Factor: xnd-1 (X chromosome NonDisjunction factor)
Species: Caenorhabditis elegans
Database: GTRD 18.06
Method: at least one ChIP-seq meta-cluster of the factor in the promoter, -1000 to +100 bp from the transcription start site

Bound genes (1404):
cap-2, rpl-24, sre-23, C54E4.10, cyc-1, ubh-4, W01D2.3, istr-1, apb-1, W03C9.5, rsu-1, mtr-4, D2045.5, F44E2.10, rpl-12, larp-1, cosa-1, nemp-1, bath-44, spe-48, nkcc-1, romo-1, npp-20, gfat-2, B0001.7,
F02E9.7, C08D8.6, hpr-17, puf-11, rde-11, htz-1, dhhc-4, rsp-7, C13B4.1, Y65A5A.2, F29B9.11, spe-39, hach-1, T13F2.6, Y39B6A.43, F19B10.10, orc-5, sms-1, tra-1, klp-18, Y75B12B.12, F54D8.7, C04B4.2, CD4.17, znf-706,
F01G4.4, slc-25A32, tdc-1, afmd-2, mrpr-1, klp-16, F15D3.t1, D2096.7, ubxn-2, uba-1, pgm-1, larp-5, Y50D4C.8, acin-1, emc-2, deps-1, lig-1, scpr-1, taf-12, lin-8, bath-41, F54C9.17, rsy-1, pcrg-1, rpl-21,
ngat-1, F35D11.12, ltah-1.1, ncap-1, ufd-3, grif-1, Y37H2A.12, rpn-6.1, sgo-1, ced-9, Y39B6A.42, eif-3.C, cogc-2, hop-1, ZK829.7, T07C4.3, copd-1, D1007.20, dgtr-1, F25B4.4, C49A9.10, rbc-2, H05C05.1, cids-2, F42H10.6,
R12C12.6, anr-38, Y62F5A.15, pus-1, cyb-2.1, egg-4, cpar-1, T04A8.17, cnt-1, 21ur-13616, Y67H2A.10, his-64, C29E4.13, C16D9.10, rec-1, T03F6.3, hel-1, F32E10.10, Y17G9B.5, spd-1, aka-1, bed-1, Y54G2A.21, C05B10.18, srpa-68,
F13D12.5, acs-13, lgg-3, C51F7.3, M04F3.2, Y62F5A.16, Y54G2A.12, spo-11, pmp-3, rocf-1, tofu-6, M117.3, tbcc-1, pyp-1, aspm-1, K08H10.11, set-17, B0286.1, H05L14.2, Y48G1BM.8, mir-353, C17F4.2, hus-1, egg-3, rnh-1.2,
mec-6, T12G3.4, mip-1, crh-1, T10B9.12, icd-1, F53C11.5, act-1, fbxa-215, chc-1, Y69A2AR.18, swsn-3, maph-1.3, pid-5, tkt-1, K07A1.13, R05G9.3, Y75B12B.16, toca-2, iscu-1, fkb-7, EEED8.3, ubxn-3, gfat-1, F01D5.12,
rab-18, cpg-4, clpp-1, vha-8, T05F1.2, T02E1.9, hcp-4, linc-74, snpc-1.4, F14D7.9, lin-53, F57B9.1, eef-1A.1, Y67H2A.2, W04D2.7, msh-5, rps-19, F54A3.6, rab-5, zyg-9, R148.4, F59A3.2, Y60A3A.19, cin-4, F32D1.7,
pcn-1, F09G2.1, cpg-2, nstp-10, coa-5, dlc-1, T04D3.t2, Y54E2A.8, mex-5, ceh-100, Y48B6A.16, C14B9.15, prdx-2, memi-3, ndua-8, nep-26, F32D8.13, unc-101, smo-1, C13G5.2, pycr-4, cpg-1, T06D8.11, egg-6, slc-25A42,
mtcu-2, atg-4.1, klp-7, algn-5, Y52E8A.2, Y39B6A.37, C18E9.5, polk-1, F32A11.1, C24G6.8, ani-3, R10E11.9, attf-6, scc-1, par-3, mcm-7, cdc-37, mir-37, T01C3.3, sip-1, mig-22, snpc-3.2, C46A5.6, lbp-9, gln-6,
T23F1.t1, sco-1, pgk-1, ZK973.1, btb-20, spn-4, apd-3, Y51H4A.940, fcd-2, R12C12.13, T19H12.2, znf-236, C34C12.8, aqp-12, smy-3, Y57G11C.35, npp-3, F26E4.14, F48A11.4, lin-5, K10D2.5, snr-3, H14A12.3, puf-7, nmat-2,
psf-3, cdk-1, F26D11.1, B0511.12, let-630, C55B7.11, F54D5.9, F37A4.1, R148.3, fbxa-111, T06D8.9, tbc-20, C18F3.9, npp-7, par-2, K09D9.12, ppfr-1, T04C12.18, vps-18, pqn-71, Y55F3AR.2, hrde-1, ekl-7, aldo-2, tomm-20,
aars-2, F22B3.19, rme-2, kel-3, tbb-1, rnr-1, mcm-4, rfc-4, T19E7.22, C33B4.4, tim-1, C16A11.5, ZK593.13, W04C9.2, acdh-13, reps-1, ztf-3, lab-1, rps-23, ZK970.11, T06D8.13, ZK1307.8, rib-2, nhr-191, Y53F4B.11,
T01H3.7, plrg-1, wdfy-2, hrpu-1, vps-32.1, gldi-5, dnpp-1, gyg-2, Y53C12A.11, pgm-3, rga-3, tag-335, slc-36.1, C09H10.20, F44E7.17, rpr-1, F27D4.7, gtf-2H3, srh-16, B0228.7, Y48C3A.20, rfc-1, rpn-9, rpb-7, hecw-1,
cyb-1, nrde-2, wip-1, F54C9.16, str-138, act-2, ima-2, algn-13, mir-5549, C45G9.11, M03C11.3, Y55F3BR.18, Y75B12B.1, ZK792.7, ego-1, rpl-41.2, ccdc-12, lmd-1, K06B9.2, Y41D4B.4, R31.6, eef-1B.1, mip-2, pch-2, ccar-1,
cyb-2.2, pgam-5, Y32G9A.2, F10C1.16, ZK524.4, Y50D4A.1, rpn-3, C10C6.13, inx-14, ufd-2, 21ur-6792, Y75B12B.11, mir-35, W01A8.2, ZC308.4, F21F3.7, sahd-1, ints-4, rpn-6.2, cey-2, Y49E10.21, Y37E3.20, far-4, nduf-2.2, Y48G1C.8,
fipp-1, C23G10.7, hsp-6, T10B5.3, ZK994.7, W08E12.7, haf-2, Y71H2B.12, F10C1.t1, DY3.10, svh-1, rpl-7A, R119.1, sygl-1, EEED8.14, gmpr-1, chkr-2, tasp-1, puf-10, nmad-1, Y39A1A.22, cox-6A, mir-38, prp-40, toe-2,
21ur-11151, cki-2, Y52E8A.1, cct-5, cpna-3, C30C11.14, plk-1, daf-18, arid-1, rpl-38, rmd-2, F56F11.4, sqd-1, F43G6.3, F55D12.5, tag-340, sly-1, spcs-2, nhr-47, Y53G8B.3, F38B7.13, W02D9.4, iff-1, C25D7.18, hpo-18,
F56C11.5, prde-1, rpl-15, lrpr-1, Y111B2A.12, chs-1, F43G6.10, K11H12.8, haf-3, F42C5.12, linc-8, gbas-1, dad-1, C27F2.10, lipl-7, xpa-1, F56C11.3, kin-35, F42H10.16, Y110A7A.15, hpr-9, lipt-1, wapl-1, F54E7.11, F18A11.6,
ppk-2, gcc-2, W04C9.6, nduf-7, F33D11.13, evl-14, mev-1, lip-1, pif-1, fbxc-50, hxk-3, cyn-10, ndx-6, spgt-1, pnc-1, C47G2.6, hrpk-2, nra-2, C07H6.2, E01B7.2, pygl-1, mrck-1, hil-4, mcm-3, fbxa-90,
T20G5.9, T23F1.9, mir-41, T12G3.9, C29A12.1, C01F6.15, R04F11.5, C29G2.2, C37H5.16, Y43F8C.22, metl-1, C47G2.4, T10B9.11, mrpl-11, fipr-17, nipa-1, sec-61.B, mdt-19, wbp-4, nssp-7, eef-2, 21ur-11631, K07C10.6, znfx-1, Y32G9A.13,
Y94H6A.3, E02C12.12, hsp-110, ZK265.11, F33E11.2, rabn-5, Y54G2A.73, skih-2, cfim-1, fli-1, ZK994.t2, app-1, C56C10.14, puf-5, coh-3, D2089.8, R10D12.13, hcp-3, dkc-1, nud-1, cyk-7, ubr-5, catp-6, jtr-1, rpoa-2,
F52C9.t1, rpb-12, mzt-1, egg-1, vps-72, Y69A2AR.39, sls-2.9, hsp-90, trpp-5, C16A11.2, dnj-20, rpn-2, Y62F5A.12, C30H6.9, mcm-6, cash-1, T07F8.4, pqn-21, F26F4.14, cdc-48.1, lhgd-1, mfsd-13.1, daf-2, nop-1, C17E7.4,
W06B4.1, C06A6.4, snpc-3.4, C26C6.14, 21ur-3995, prp-19, imb-2, ect-2, emc-1, F44E7.4, Y45F3A.1, pas-6, F48A11.7, Y54G9A.15, F44E2.9, rgs-5, snpc-3.1, T20B12.3, C25G4.3, mel-28, otub-2, C24G6.10, crld-1, F37A4.2, F54D5.22,
C48B4.7, mir-39, 21ur-14078, 21ur-13808, npp-21, dnj-9, eelo-2, rsl-24D1, Y73B6BL.45, F55A11.1, rod-1, simr-1, sar-1, C37H5.15, R02F2.4, jmjd-4, rab-30, R31.2, clh-5, F58G1.2, Y75B8A.49, dnj-8, C06A1.9, rnp-8, T23F11.7,
mir-4932, fbxa-108, hcp-1, dot-1.1, F14H3.4, Y54G9A.7, H21P03.5, mrpl-28, Y41E3.8, exc-14, B0001.10, mir-36, R74.8, F11A10.9, oma-2, ubc-7, pop-1, F26E4.16, F54D5.2, epc-1, snpc-3.3, Y48C3A.25, sls-2.8, rme-1, Y50D4A.5,
tre-1, 21ur-10180, mrpl-12, C27F2.9, CC8.2, gcy-35, gln-5, rpoa-1, hsr-9, ZK1236.1, hyls-1, otub-1, maph-1.2, epg-6, ubxn-1, F54E7.10, C17H12.2, his-68, spe-15, daf-10, hxk-1, R03D7.2, hgap-1, snu-13, top-2,
T12C9.7, ZC581.14, uvs-1, aakg-1, nhr-142, Y43F8C.13, Y53F4B.19, slfl-3, B0303.4, Y41E3.464, skpt-1, C39E9.12, C05C10.7, F35G12.7, rbr-2, K07D4.2, LLC1.120, ruvb-1, trcs-1, K11H12.1, prcc-1, Y48G8AL.7, Y77E11A.7, C05C10.5, H04D03.2,
F10E7.11, gpr-2, E02H9.3, abcf-1, rgr-1, rps-10, ZK637.6, Y24D9A.10, fbxc-44, F15B9.10, sdhd-1, Y38F2AR.16, 21ur-1872, rsa-1, hmg-3, fdx-2, cert-1, npp-1, M03A1.12, W08F4.3, sun-1, nasp-2, C37H5.5, srw-90, duo-1,
cyp-31A2, chk-2, R05F9.14, csr-1, C07A9.14, mpc-1, mcm-2, sna-2, rsr-1, ran-1, F54E12.2, grl-10, sas-5, atad-3, mop-25.3, tba-2, F54D11.3, ctnb-1, twk-45, F14E5.2, C38D4.10, jmjd-1.2, fust-1, spd-2, pld-1,
F55G1.6, C01G12.12, tac-1, enu-3.3, tofu-1, fbxl-2, mir-51, rsp-5, figl-1, K09H11.9, ztf-17, heri-1, rpa-2, spat-2, vamp-7, aptf-2, fic-1, Y75B8A.23, rpl-22, CD4.11, rpa-1, F55A11.10, nduf-11, lin-38, rfp-1,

-------

Look through the entries above and list every line containing "factor".

▸ **Task response**
Factor: xnd-1 (X chromosome NonDisjunction factor)
Method: at least one ChIP-seq meta-cluster of the factor in the promoter, -1000 to +100 bp from the transcription start site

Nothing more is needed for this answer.